Reklama

Maciej Musiał: Nie czas na powierzchowne przeżycia

W kilkunastu serialach Maciej Musiał zagrał kilkanaście różnych ról. Media się o nim rozpisują, bo jest młody i zdolny. Plotkarskie portale próbują przylepiać mu metki, szukać dziewczyn i wzbudzać zazdrość przywołując kwoty, jakie rzekomo zarabia na planie.

Maciej Musiał tymczasem skupia wszystkie siły, by wcielić się w postać nastolatka, który przeżywa tragedię i za jej sprawą uczy się patrzeć na ludzi i rzeczywistość w iście heroiczny sposób.

Zaczyna wierzyć, że można odnaleźć nadzieję nawet wtedy, gdy świat wystawia nas na największą próbę, a potem zaraża innych entuzjazmem i przekonuje, że prawdziwa siła tkwi w sercu.

Czy kreacja postaci Jaśka Meli w biograficznym filmie "Mój biegun" będzie dla Macieja Musiała przełomowa? Jak osiemnastolatek przygotowywał się do roli, która wymagała od niego fizycznej siły i duchowej przemiany? Czym młody aktor, zauroczony Iwoną Bielską, zajmuje się po godzinach? O czym wciąż marzy?

Reklama

Z młodym aktorem rozmawia Anna Bielak.

Anna Bielak: Uważam, że osoby kalekie i aktorów łączy jedna bardzo ważna rzecz - wszyscy nieustannie na nich patrzą. Jak radzić sobie z tym spojrzeniem?

Maciej Musiał: - To cenne spostrzeżenie. Kiedy zaczynałem pracować nad rolą Jaśka Meli w "Moim biegunie" ani wokół mnie, ani wokół filmu nie było jeszcze tyle szumu. Mogłem się skupić na grze. Szum i zainteresowanie moim życiem przyszło później. Oczywiście możesz sobie wmówić, że ludzie wytykają cię palcami na ulicy i to będzie przeszkadzać. Możesz jednak też spróbować wczuć się w ich sytuację i zrozumieć, że to, o czym mówią - i ty - to ciekawiące ich zjawiska. Jasiek na początku też miał problem ze spojrzeniami innych. Wydawało mu się, że wytykają go palcami, bo nie ma ręki. Po jakimś czasie jednak zrozumiał, że gdyby sam zobaczył kolesia w podobnym stanie, to też przyglądałby mu się z zainteresowaniem. Wszyscy oglądamy się za takimi osobami, ja też to robię, bo to naturalna reakcja. Spojrzenie w niczym nie przeszkadza, jeśli ma się poukładane w głowie.

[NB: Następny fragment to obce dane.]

SRR9205720.asm1 (Gibbons-Lab/2021_microbiome_course_data): Murein Recycling
Organism: an organism or community that the file does not name
35 reactions and 17 genes.
The model file names no subsystems; reactions are grouped by the subsystem or pathway that their identifiers have in BiGG, VMH, KEGG or MetaCyc.

1. D-alanine-D-alanine dipeptidase, EC 3.4.13.22
   D-Alanyl-D-alanine + H2O => 2 D-Alanine  (cytosol)
   Genes: k141_62_357

2. L-alanyl-gamma-glutamate epimerase, EC 5.1.1.20
   L-alanine-D-glutamate <=> L-alanine-L-glutamate  (cytosol)

3. L-alanyl-gamma-L-glutamate peptidase, EC 3.4.13.18
   L-alanine-L-glutamate + H2O => L-Alanine + L-Glutamate  (cytosol)
   Genes: k141_113_119 or k141_28_114

4. Murein D,D-endopeptidase (murein3px4p) (periplasm)
   H2O + Two disacharide linked murein units, tripeptide crosslinked tetrapeptide (A2pm->D-ala) (middle of chain) => Two linked disacharide tetrapeptide and tripeptide murein units (uncrosslinked, middle of chain)  (periplasm)
   Genes: k141_28_131 or k141_45_55 or k141_78_95

5. Murein lytic transglycosylase (murein4p3p) (periplasm)
   Two linked disacharide tetrapeptide and tripeptide murein units (uncrosslinked, middle of chain) => N-Acetyl-D-glucosamine(anhydrous)N-Acetylmuramyl-tripeptide + N-Acetyl-D-glucosamine(anhydrous)N-Acetylmuramyl-tetrapeptide  (periplasm)
   Genes: k141_28_128 or k141_31_59 or k141_99_57

6. N-Acetyl-D-glucosamine(anhydrous)N-Acetylmuramyl-tripeptide amidase (periplasm)
   N-Acetyl-D-glucosamine(anhydrous)N-Acetylmuramyl-tripeptide + H2O => L-alanine-D-glutamate-meso-2,6-diaminoheptanedioate + N-Acetyl-D-glucosamine(anhydrous)N-Acetylmuramic acid  (periplasm)
   Genes: k141_93_183

7. GlcNAc-anhMurNAc transport in via proton symport (periplasm)
   N-Acetyl-D-glucosamine(anhydrous)N-Acetylmuramic acid [periplasm] + H+ [periplasm] => N-Acetyl-D-glucosamine(anhydrous)N-Acetylmuramic acid [cytosol] + H+ [cytosol]
   Genes: k141_62_270

8. N-Acetyl-D-glucosamine(anhydrous)N-Acetylmuramyl beta -1,4-N-acetylglucosaminidase
   N-Acetyl-D-glucosamine(anhydrous)N-Acetylmuramic acid + H2O => N-Acetyl-D-glucosamine + 1,6-anhydrous-N-Acetylmuramate  (cytosol)
   Genes: k141_101_53 or k141_62_222

9. N-acetylglucosamine kinase, EC 2.7.1.59
   N-Acetyl-D-glucosamine + ATP => N-Acetyl-D-glucosamine 6-phosphate + ADP + H+  (cytosol)

10. 1,6-anhydrous-N-Acetylmuramate kinase
   1,6-anhydrous-N-Acetylmuramate + ATP + H2O => N-acetylmuramate 6-phosphate + ADP + H+  (cytosol)

11. GlcNAc-anhMurNAc tripeptide transport in via proton symport (periplasm)
   N-Acetyl-D-glucosamine(anhydrous)N-Acetylmuramyl-tripeptide [periplasm] + H+ [periplasm] => N-Acetyl-D-glucosamine(anhydrous)N-Acetylmuramyl-tripeptide [cytosol] + H+ [cytosol]
   Genes: k141_62_270

12. N-Acetyl-D-glucosamine(anhydrous)N-Acetylmuramyl-tripeptide amidase
   N-Acetyl-D-glucosamine(anhydrous)N-Acetylmuramyl-tripeptide + H2O => L-alanine-D-glutamate-meso-2,6-diaminoheptanedioate + N-Acetyl-D-glucosamine(anhydrous)N-Acetylmuramic acid  (cytosol)
   Genes: k141_93_183

13. UDP-N-acetylmuramate:L-alanyl-gamma-D-glutamyl-meso-diaminopimelate ligase
   L-alanine-D-glutamate-meso-2,6-diaminoheptanedioate + ATP + UDP-N-acetylmuramate => ADP + H+ + Phosphate + UDP-N-acetylmuramoyl-L-alanyl-D-gamma-glutamyl-meso-2,6-diaminopimelate  (cytosol)
   Genes: k141_62_105

14. N-Acetyl-D-glucosamine(anhydrous)N-Acetylmuramyl-tripeptide beta -1,4-N-acetylglucosaminidase
   N-Acetyl-D-glucosamine(anhydrous)N-Acetylmuramyl-tripeptide + H2O => N-Acetyl-D-glucosamine + 1,6-anhydrous-N-Acetylmuramyl-tripeptide  (cytosol)
   Genes: k141_101_53 or k141_62_222

15. Anhydrous-N-Acetylmuramyl-tripeptide amidase
   1,6-anhydrous-N-Acetylmuramyl-tripeptide + H2O => L-alanine-D-glutamate-meso-2,6-diaminoheptanedioate + 1,6-anhydrous-N-Acetylmuramate  (cytosol)
   Genes: k141_93_183

16. N-Acetyl-D-glucosamine(anhydrous)N-Acetylmuramyl-tetrapeptide amidase (periplasm)
   N-Acetyl-D-glucosamine(anhydrous)N-Acetylmuramyl-tetrapeptide + H2O => L-alanine-D-glutamate-meso-2,6-diaminoheptanedioate-D-alanine + N-Acetyl-D-glucosamine(anhydrous)N-Acetylmuramic acid  (periplasm)
   Genes: k141_93_183

17. Tetrapeptide L,D-carboxypeptidase (periplasm)
   L-alanine-D-glutamate-meso-2,6-diaminoheptanedioate-D-alanine + H2O => L-alanine-D-glutamate-meso-2,6-diaminoheptanedioate + D-Alanine  (periplasm)
   Genes: k141_45_55

18. N-Acetyl-D-glucosamine(anhydrous)N-Acetylmuramyl-tetrapeptide L,D-carboxypeptidase (periplasmic)
   N-Acetyl-D-glucosamine(anhydrous)N-Acetylmuramyl-tetrapeptide + H2O => D-Alanine + N-Acetyl-D-glucosamine(anhydrous)N-Acetylmuramyl-tripeptide  (periplasm)
   Genes: k141_45_55

19. GlcNAc-anhMurNAc tetrapeptide transport in via proton symport (periplasm)
   N-Acetyl-D-glucosamine(anhydrous)N-Acetylmuramyl-tetrapeptide [periplasm] + H+ [periplasm] => N-Acetyl-D-glucosamine(anhydrous)N-Acetylmuramyl-tetrapeptide [cytosol] + H+ [cytosol]
   Genes: k141_62_270

20. N-Acetyl-D-glucosamine(anhydrous)N-Acetylmuramyl-tetrapeptide amidase
   N-Acetyl-D-glucosamine(anhydrous)N-Acetylmuramyl-tetrapeptide + H2O => L-alanine-D-glutamate-meso-2,6-diaminoheptanedioate-D-alanine + N-Acetyl-D-glucosamine(anhydrous)N-Acetylmuramic acid  (cytosol)
   Genes: k141_93_183

21. Tetrapeptide L,D-carboxypeptidase
   L-alanine-D-glutamate-meso-2,6-diaminoheptanedioate-D-alanine + H2O => L-alanine-D-glutamate-meso-2,6-diaminoheptanedioate + D-Alanine  (cytosol)
   Genes: k141_107_98

22. UDP-N-acetylmuramate:L-alanyl-gamma-D-glutamyl-meso-diaminopimelate-D-alanine ligase
   L-alanine-D-glutamate-meso-2,6-diaminoheptanedioate-D-alanine + ATP + UDP-N-acetylmuramate => ADP + H+ + Phosphate + UDP-N-acetylmuramoyl-L-alanyl-D-gamma-glutamyl-meso-2,6-diaminopimelate-D-alanine  (cytosol)
   Genes: k141_62_105

23. UDP-N-acetylmuramoyl-L-alanyl-D-gamma-glutamyl-meso-2,6-diaminopimelate-D-alanine L,D-carboxypeptidase
   H2O + UDP-N-acetylmuramoyl-L-alanyl-D-gamma-glutamyl-meso-2,6-diaminopimelate-D-alanine => D-Alanine + UDP-N-acetylmuramoyl-L-alanyl-D-gamma-glutamyl-meso-2,6-diaminopimelate  (cytosol)
   Genes: k141_107_98

24. N-Acetyl-D-glucosamine(anhydrous)N-Acetylmuramyl-tetrapeptide L,D-carboxypeptidase
   N-Acetyl-D-glucosamine(anhydrous)N-Acetylmuramyl-tetrapeptide + H2O => D-Alanine + N-Acetyl-D-glucosamine(anhydrous)N-Acetylmuramyl-tripeptide  (cytosol)
   Genes: k141_107_98

25. N-Acetyl-D-glucosamine(anhydrous)N-Acetylmuramyl-tetrapeptide beta -1,4-N-acetylglucosaminidase
   N-Acetyl-D-glucosamine(anhydrous)N-Acetylmuramyl-tetrapeptide + H2O => N-Acetyl-D-glucosamine + 1,6-anhydrous-N-Acetylmuramyl-tetrapeptide  (cytosol)
   Genes: k141_101_53 or k141_62_222

26. Anhydrous-N-Acetylmuramyl-tetrapeptide amidase
   1,6-anhydrous-N-Acetylmuramyl-tetrapeptide + H2O => L-alanine-D-glutamate-meso-2,6-diaminoheptanedioate-D-alanine + 1,6-anhydrous-N-Acetylmuramate  (cytosol)
   Genes: k141_93_183

27. Anhydrous-N-Acetylmuramyl-tetrapeptide L,D-carboxypeptidase
   1,6-anhydrous-N-Acetylmuramyl-tetrapeptide + H2O => D-Alanine + 1,6-anhydrous-N-Acetylmuramyl-tripeptide  (cytosol)
   Genes: k141_107_98

28. Murein D,D-endopeptidase (murein5px4p) (periplasm)
   H2O + Two disacharide linked murein units, pentapeptide crosslinked tetrapeptide (A2pm->D-ala) (middle of chain) => Two linked disacharide pentapeptide and tetrapeptide murein units (uncrosslinked, middle of chain)  (periplasm)
   Genes: k141_28_131 or k141_45_55 or k141_78_95

29. Murein D,D-endopeptidase (murein4px4px4p) (periplasm)
   H2O + Three disacharide linked murein units (tetrapeptide crosslinked tetrapeptide (A2pm->D-ala) & tetrapeptide corsslinked tetrapeptide (A2pm->D-ala)) (middle of chain) => Three disacharide linked murein units (tetrapeptide crosslinked tetrapeptide (A2pm->D-ala), one uncrosslinked tetrapaptide) (middle of chain)  (periplasm)
   Genes: k141_28_131 or k141_45_55 or k141_78_95

30. Murein lytic transglycosylase (murein4px4p4p) (periplasm)
   Three disacharide linked murein units (tetrapeptide crosslinked tetrapeptide (A2pm->D-ala), one uncrosslinked tetrapaptide) (middle of chain) => N-Acetyl-D-glucosamine(anhydrous)N-Acetylmuramyl-tetrapeptide + Two disacharide linked murein units, tetrapeptide corsslinked tetrapeptide (A2pm->D-ala) (middle of chain)  (periplasm)
   Genes: k141_28_128 or k141_31_59 or k141_99_57

31. Murein D,D-endopeptidase (murein4px4p) (periplasm)
   H2O + Two disacharide linked murein units, tetrapeptide corsslinked tetrapeptide (A2pm->D-ala) (middle of chain) => Two linked disacharide tetrapeptide murein units (uncrosslinked, middle of chain)  (periplasm)
   Genes: k141_28_131 or k141_45_55 or k141_78_95

32. Murein lytic transglycosylase (murein4p4p) (periplasm)
   Two linked disacharide tetrapeptide murein units (uncrosslinked, middle of chain) => 2 N-Acetyl-D-glucosamine(anhydrous)N-Acetylmuramyl-tetrapeptide  (periplasm)
   Genes: k141_28_128 or k141_31_59 or k141_99_57

33. Murein L,D-endopeptidase (murein3px3p) (periplasm)
   H2O + Two disacharide linked murein units, tripeptide crosslinked tripeptide (A2pm->A2pm) (middle of chain) => Two linked disacharide tripeptide murein units (uncrosslinked, middle of chain)  (periplasm)
   Genes: k141_28_131 or k141_62_177 or k141_73_76

34. Murein lytic transglycosylase (murein3p3p) (periplasm)
   Two linked disacharide tripeptide murein units (uncrosslinked, middle of chain) => 2 N-Acetyl-D-glucosamine(anhydrous)N-Acetylmuramyl-tripeptide  (periplasm)
   Genes: k141_28_128 or k141_31_59 or k141_99_57

35. Murein L,D-endopeptidase (murein5px3p) (periplasm)
   H2O + Two disacharide linked murein units, pentapeptide corsslinked tripeptide (A2pm->A2pm) (middle of chain) => Two linked disacharide pentapeptide and tripeptide murein units (uncrosslinked, middle of chain)  (periplasm)
   Genes: k141_28_131 or k141_62_177 or k141_73_76

Genes: k141_107_98, k141_45_55, k141_93_183, k141_101_53, k141_62_222, k141_62_270, k141_62_357, k141_113_119, k141_28_114, k141_28_131, k141_78_95, k141_62_177, k141_73_76, k141_28_128, k141_31_59, k141_99_57, k141_62_105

Co jest trudniejsze w przypadku kreowania ról osób upośledzonych fizycznie - umiejętność kontrolowania ciała czy zrozumienie psychiki takiej postaci?

- Na pewno trudniejszy jest fizyczny wymiar takiej roli. Na podstawie wielu godzin rozmów można zrozumieć psychikę i motywacje osoby niepełnosprawnej. Dużo trudniej jest zapanować nad ciałem. Nie zawsze da się to zrobić. Ukrywanie nogi i ręki, czyli ciągłe kontrolowanie tego, żeby późniejsza postprodukcja była możliwa, często mi przeszkadzało we wczuciu się w klimat konkretnej sceny.

Pomogły ci w tym rozmowy z Jaśkiem Melą?

- W ogóle nie rozmawiałem z nim o roli. Producenci stwierdzili, że nie ma sensu poznawać nas przed rozpoczęciem zdjęć, bo zacznę wówczas udawać Jaśka zamiast czerpać z własnych emocji. To była ich decyzja, ale ja na nią świadomie przystałem. Zanim wszedłem na plan bardzo dużo o Jaśku czytałem, oglądałem dokumenty o nim i odwiedziłem ośrodek dla osób niepełnosprawnych fizycznie. To z nimi rozmawiałem i dzięki nim uczyłem się rozumieć psychikę postaci, jaką miałem zagrać.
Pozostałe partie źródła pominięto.